The recent publication of Glimpses of Eternity by Raymond Moody and Paul Perry has raised awareness of what the authors call "shared death experiences." These are cases in which the visions of the dying person are shared by someone close by. As the authors point out, stories of this type have circulated for many years. Several of them are found in the 1918 book The Ministry of Angels: Here and Beyond, by Joy Snell. (Amazon sells a new edition.)
Snell, who apparently manifested psychic powers from an early age, worked for a while at a hospital, where she was frequently in attendance on the dying. She records various instances of what we might now call SDEs.
Here are some examples from the book. Though written in the florid style that was conventional at the time, they match up pretty well with the more modern accounts collected by Moody:
But whether the deaths I witnessed were peaceful or painful, preceded or not preceded by the recognition of some one from the other world, always, immediately after the physical life had ceased, I saw the spirit form take shape above the dead body, in appearance a glorified replica of it. However painful might have been the last hours, however protracted and wasting the illness, no trace of suffering or disease appeared upon the radiant spirit face. Striking, at times, was the contrast which it presented to the human features, pain-distorted and deep-furrowed by suffering.... [p. 40]
It was about six months after I began to work at a hospital that it was revealed to me that the dying often really do see those who have come from the realms of spirit life to welcome them on their entrance into another state of existence.

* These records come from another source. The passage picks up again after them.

pyrimidine nucleobases salvage I

Organism: Zea mays HP301
Source: MaizeGDB_E2P2_HP301 E2P2 pathway table (computationally predicted pathway/genome database)

Steps:
1. 5-phospho-α-D-ribose 1-diphosphate + uracil => diphosphate + UMP (EC 2.4.2.9; URACIL-PRIBOSYLTRANS-RXN)
   enzyme: uracil phosphoribosyltransferase, encoded by Zm00027ab036980, Zm00027ab103000, Zm00027ab213920, Zm00027ab233320, Zm00027ab294720, Zm00027ab363720, Zm00027ab418200

Genes (7): Zm00027ab036980, Zm00027ab103000, Zm00027ab213920, Zm00027ab233320, Zm00027ab294720, Zm00027ab363720, Zm00027ab418200

Identifier: PWY-7183
Synonyms: uracil salvage
Pathway class: Pyrimidine Nucleotide Salvage
Linked pathways: UMP -> UTP and CTP de novo biosynthesis
Evidence in the reference record: experimental

Summary (from the reference record of this pathway):
General Background The essential ribonucleoside triphosphates (UTP and CTP) can be synthesized either de novo (see superpathway of pyrimidine ribonucleotides de novo biosynthesis) or by utilizing free pyrimidine bases (uracil and cytosine) or their nucleosides (uridine and cytidine) by importing them from the environment. Both free bases and nucleosides can be imported into the cell by specialized transporters [PMID 8982282, 22616996, 22857534]. On the other hand, nucleotides (which are phosphorylated) can not be imported due to their negative charge, and thus can not be salvaged from the environment. Salvage is very important for many types of organisms and cells. Studies with the plant Arabidopsis thaliana showed that uracil salvage is necessary for early development [PMID 19563437] and that uridine salvage plays a crucial role in photoassimilate allocation and partioning [PMID 21828290]. The inability to salvage uracil caused a light-dependent dramatic pale-green to albino phenotype, dwarfism and the inability to produce viable progeny in loss-of-function mutants [PMID 19563437]. In mammals it is generally accepted that only the liver and kidney maintain de novo pyrimidine and purine synthesis, and supply other tissues and organs, including the brain, with pyrimidine nucleosides (mainly uridine) and purine nucleosides and bases for nucleotide synthesis [PMID 11782482, 15772079, 16769123]. Any of the pyrimidine bases and pyrimidine nucleosides can in theory serve as a total source of pyrimidine for ribonucleoside triphosphates biosynthesis (and subsequently for deoxyribonucleoside triphosphates synthesis). It is well documented that yeast prefer to salvage nucleobases, while animals prefer the salvage of nucleosides. About This Pathway The key enzyme in the salvage of the pyrimidine nucleobase uracil is uracil phosphoribosyltransferase (UPRT) (EC 2.4.2.9), which transfers a phosphoribosyl group from 5-phospho-α-D-ribose 1-diphosphate (PRPP) to uracil, generating UMP in a single step. The enzyme is found in archaea, bacteria, lower eukaryotes and plants [PMID 16660311, 216696, 2189783, 8856065, 11773618, 14658380]. This pathway was shown to be the major route for uracil salvage in potato tubers [PMID 12244448]. Mammals lack the enzyme, and thereby are unable to perform the one-step salvage of uracil [PMID 15685165] and are limited to recycling pyrimidine nucleosides via uridine kinases (see pyrimidine ribonucleosides salvage I). Some archaea, bacteria and lower eukaryotes that possess the enzyme cytosine deaminase (EC 3.5.4.1) are also able to salvage exogenously supplied cytosine by converting it to uracil (see pyrimidine nucleobases salvage II).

The first time that I received this ocular proof was at the death of L------, a sweet girl of seventeen, who was a personal friend of mine. She was a victim of consumption [tuberculosis]. She suffered no pain, but the weariness that comes from extreme weakness and debility was heavy upon her and she yearned for rest.
A short time before she expired I became aware that two spirit forms were standing by the bedside, one on either side of it. I did not see them enter the room; they were standing by the bedside when they first became visible to me, but I could see them as distinctly as I could any of the human occupants of the room. In my own thoughts I have always called these bright beings from another world, angels, and as such I shall hereafter speak of them. I recognized their faces as those of two girls who had been the closest friends of the girl who was dying. They had passed away a year before and were then about her own age.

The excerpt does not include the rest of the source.